Кажется, я даже зря что-то начала говорить. От звука моего голоса Паша разъярился и стал наступать, ведя себя так, как будто кроме нас двоих здесь никого не было.
– Ты когда ушла? Я еще на обеде тебя искал!
– Паш, Паш… – Я встала и подошла к нему. – Успокойся, пожалуйста. У меня было рисование. А потом танцы.
– А-а-а! – закричал Паша. – Ну, я так и знал! Я же там был! А-а-а! Меня охранник, сволочь, сбил, говорит, никого в зале нет! Нет танцев! А ты там с ним была! Я свет видел! Видел! А шторы почему были закрыты?
– Паша… – Я быстро взяла его под руку, обернулась к Анне Михайловне и Андрею, сказав: «Извините», и отвела в сторону. Паша сопротивлялся, руку вырвал, но поплелся за мной. – Слушай, или ты сейчас немедленно прекратишь, или я…
– Что? – заорал Паша, громко смеясь. – Уедешь с ними? С этим? – Он мотнул головой в сторону Андрея. – Уезжай! Уже видели этого… – он нарочито громко произнес странное слово-мутант – бессмысленный, чудовищный бутерброд из мата и названия милого детского персонажа из старого мультфильма.
– Придурок… – негромко сказала я. – Сам придумал?
– Что? – захохотал Паша. – Я – придурок? А он – не придурок? – Он показал на Андрея.
– Паша, успокойся, что ты всех сейчас насобираешь… При чем тут Андрей?
– Ах, Андрей! Еще Андрей! Значит, этот … – Андрей? Да пошла ты..! – Паша, как положено, выматерил меня и ускакал по коридору, долбя кулаком по стенкам. Мой друг Веселухин – нелепый, жалкий и страшный одновременно.
Не успела я вернуться к Анне Михайловне, как он принесся обратно и выпалил:
– Она с тренером спит! – выпалил Паша, только грубее раз в сто.

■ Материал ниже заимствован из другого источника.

MLST in Clostridium tetani E88
Subsystem of Clostridium_tetani_E88_SEED_model (yw595/SEED), a genome-scale metabolic model of Clostridium tetani E88. It holds 5 reactions and 4 genes.

1. Acetyl-CoA:orthophosphate acetyltransferase, EC 2.3.1.8
   Phosphate + Acetyl-CoA + H+ <=> CoA + Acetylphosphate  (cytosol)
   Genes: peg.1092

2. ATP:(d)GMP phosphotransferase, EC 2.7.4.8
   ATP + dGMP <=> ADP + dGDP  (cytosol)
   Genes: peg.1070

3. ATP:(d)GMP phosphotransferase, EC 2.7.4.8
   ATP + GMP <=> ADP + GDP  (cytosol)
   Genes: peg.1070

4. D-Glyceraldehyde-3-phosphate ketol-isomerase, EC 5.3.1.1
   Glyceraldehyde3-phosphate <=> Glycerone-phosphate  (cytosol)
   Genes: peg.302

5. ATP:carbamate phosphotransferase, EC 2.7.2.2
   ATP + CO2 + NH3 <=> ADP + H+ + Carbamoylphosphate  (cytosol)
   Genes: peg.2269

Genes: peg.1092, peg.1070, peg.302, peg.2269
Path2Models BMID000000140246: genome-scale metabolic model of Rhodopseudomonas palustris (strain BisA53)
Generated automatically from KEGG and MetaCyc with the SuBliMinaL Toolbox for the Path2Models project (PMID 24180668). The file also holds 2202 placeholder transport steps without genes, one for each metabolite, which are not listed.

The model has 2235 reactions, 4343 metabolites and 1907 genes. Metabolites by compartment: intracellular 2155, extracellular 2155, biomass 33.
The model assigns no subsystems; reactions are grouped by the KEGG pathway of their KEGG reaction. Arrows are two-way because the pipeline did not curate directions.

Subsystems (reactions, genes):
- Reactions with no subsystem: 825, 663
- Purine metabolism: 83, 125
- Porphyrin and chlorophyll metabolism: 72, 98
- Pyrimidine metabolism: 64, 75
- Arginine and proline metabolism: 53, 75
- Pyruvate metabolism: 46, 95
- Fatty acid biosynthesis: 44, 37
- Glycolysis / Gluconeogenesis: 41, 85
- Glycine, serine and threonine metabolism: 39, 61
- Carbon fixation pathways in prokaryotes: 37, 106
- Cysteine and methionine metabolism: 37, 53
- Glyoxylate and dicarboxylate metabolism: 36, 77
- Benzoate degradation: 36, 73
- Amino sugar and nucleotide sugar metabolism: 34, 58
- Methane metabolism: 33, 90
- Fatty acid degradation: 31, 82
- Nitrogen metabolism: 31, 59
- Phenylalanine, tyrosine and tryptophan biosynthesis: 31, 35
- Butanoate metabolism: 30, 75
- Aminobenzoate degradation: 30, 47
- Alanine, aspartate and glutamate metabolism: 30, 43
- Valine, leucine and isoleucine degradation: 29, 59
- Folate biosynthesis: 28, 26
- Glycerophospholipid metabolism: 27, 38
- Citrate cycle (TCA cycle): 26, 50
- Starch and sucrose metabolism: 26, 44
- One carbon pool by folate: 26, 29
- Phenylalanine metabolism: 26, 61
- Carotenoid biosynthesis: 26, 12
- Propanoate metabolism: 25, 71
- Tyrosine metabolism: 25, 40
- Aminoacyl-tRNA biosynthesis: 25, 52
- Valine, leucine and isoleucine biosynthesis: 24, 29
- Carbon fixation in photosynthetic organisms: 23, 52
- Ubiquinone and other terpenoid-quinone biosynthesis: 22, 20
- Nicotinate and nicotinamide metabolism: 21, 26
- Pentose phosphate pathway: 20, 47
- Glutathione metabolism: 20, 41
- Tryptophan metabolism: 20, 34
- Fatty acid elongation: 20, 52
- Histidine metabolism: 20, 31
- Pantothenate and CoA biosynthesis: 19, 36
- Terpenoid backbone biosynthesis: 18, 29
- Lysine biosynthesis: 17, 29
- Lipopolysaccharide biosynthesis: 17, 25
- Biotin metabolism: 17, 23
- Fructose and mannose metabolism: 16, 25
- Vitamin B6 metabolism: 16, 15
- Biosynthesis of unsaturated fatty acids: 15, 26
- Chlorocyclohexane and chlorobenzene degradation: 15, 6
- Peptidoglycan biosynthesis: 14, 20
- Limonene and pinene degradation: 14, 14
- Sulfur metabolism: 13, 27
- Riboflavin metabolism: 13, 17
- Lysine degradation: 12, 43
- Chloroalkane and chloroalkene degradation: 12, 25
- Galactose metabolism: 11, 20
- Cyanoamino acid metabolism: 11, 13
- Geraniol degradation: 11, 13
- beta-Alanine metabolism: 11, 29
- Thiamine metabolism: 11, 16
- Steroid degradation: 10, 3
- Selenocompound metabolism: 9, 24
- Naphthalene degradation: 9, 9
- alpha-Linolenic acid metabolism: 9, 21
- Polycyclic aromatic hydrocarbon degradation: 8, 10
- Streptomycin biosynthesis: 8, 17
- Toluene degradation: 8, 13
- Inositol phosphate metabolism: 7, 10
- C5-Branched dibasic acid metabolism: 7, 17
- Styrene degradation: 7, 11
- Dioxin degradation: 7, 9
- Bisphenol degradation: 7, 6
- Phosphonate and phosphinate metabolism: 7, 13
- Glycerolipid metabolism: 7, 12
- Ascorbate and aldarate metabolism: 6, 12
- Taurine and hypotaurine metabolism: 6, 15
- D-Glutamine and D-glutamate metabolism: 6, 21
- Phenylpropanoid biosynthesis: 6, 3
- Atrazine degradation: 5, 10
- Xylene degradation: 5, 7
- Sesquiterpenoid and triterpenoid biosynthesis: 5, 5
- Pentose and glucuronate interconversions: 4, 16
- Synthesis and degradation of ketone bodies: 4, 10
- Caprolactam degradation: 4, 12
- Polyketide sugar unit biosynthesis: 4, 8
- Nitrotoluene degradation: 4, 9
- Lipoic acid metabolism: 4, 2
- Primary bile acid biosynthesis: 4, 2
- Glucosinolate biosynthesis: 3, 2
- Isoquinoline alkaloid biosynthesis: 3, 4
- Tropane, piperidine and pyridine alkaloid biosynthesis: 3, 5
- Fluorobenzoate degradation: 3, 2
- D-Arginine and D-ornithine metabolism: 3, 1
- D-Alanine metabolism: 3, 6
- Butirosin and neomycin biosynthesis: 3, 5
- Arachidonic acid metabolism: 3, 6
- Retinol metabolism: 3, 7
- Steroid biosynthesis: 3, 3
- Steroid hormone biosynthesis: 3, 2
- Novobiocin biosynthesis: 2, 5
- Ethylbenzene degradation: 2, 2
- Benzoxazinoid biosynthesis: 1, 4
- Biosynthesis of vancomycin group antibiotics: 1, 6
- Tetracycline biosynthesis: 1, 4
- Aflatoxin biosynthesis: 1, 4
- Zeatin biosynthesis: 1, 1
- N-Glycan biosynthesis: 1, 2
- Penicillin and cephalosporin biosynthesis: 1, 3
- Stilbenoid, diarylheptanoid and gingerol biosynthesis: 1, 3
- Biosynthesis of ansamycins: 1, 5
- Linoleic acid metabolism: 1, 1
- Biosynthesis of type II polyketide products: 1, 1
- Brassinosteroid biosynthesis: 1, 1

Biomass reaction BIOMASS_REACTION: glycine + L-tyrosine zwitterion + L-aspartate(1-) + L-lysinium(1+) + L-threonine zwitterion + L-isoleucine zwitterion + L-leucine zwitterion + L-valine zwitterion + L-argininium(1+) + L-asparagine zwitterion + glutamate(1-) + L-glutamine zwitterion + L-proline + L-histidine zwitterion + L-alanine zwitterion + L-serine + L-cysteine zwitterion + L-methionine zwitterion + L-phenylalanine + L-tryptophan zwitterion + AMP + GMP(3-) + CMP + UMP(2-) + dAMP + dGMP(2-) + dCMP(2-) + dTMP + glycogen + ATP => ADP + phosphate + biomass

Анна Михайловна как открыла рот, так с трудом его закрыла, а Андрей покраснел. Сам Паша был бурый от ярости, и, судя по тому, как он сучил руками, больше всего на свете ему сейчас хотелось драться.
– Что? – перевел он тяжелый взгляд на Андрея. – Думаешь, тебе обломится? На тебе! – Он показал неприличный жест, хлопнув себя по согнутой руке, но, видимо, не рассчитал, ударил слишком сильно, так, что что-то скрипнуло у него в кости.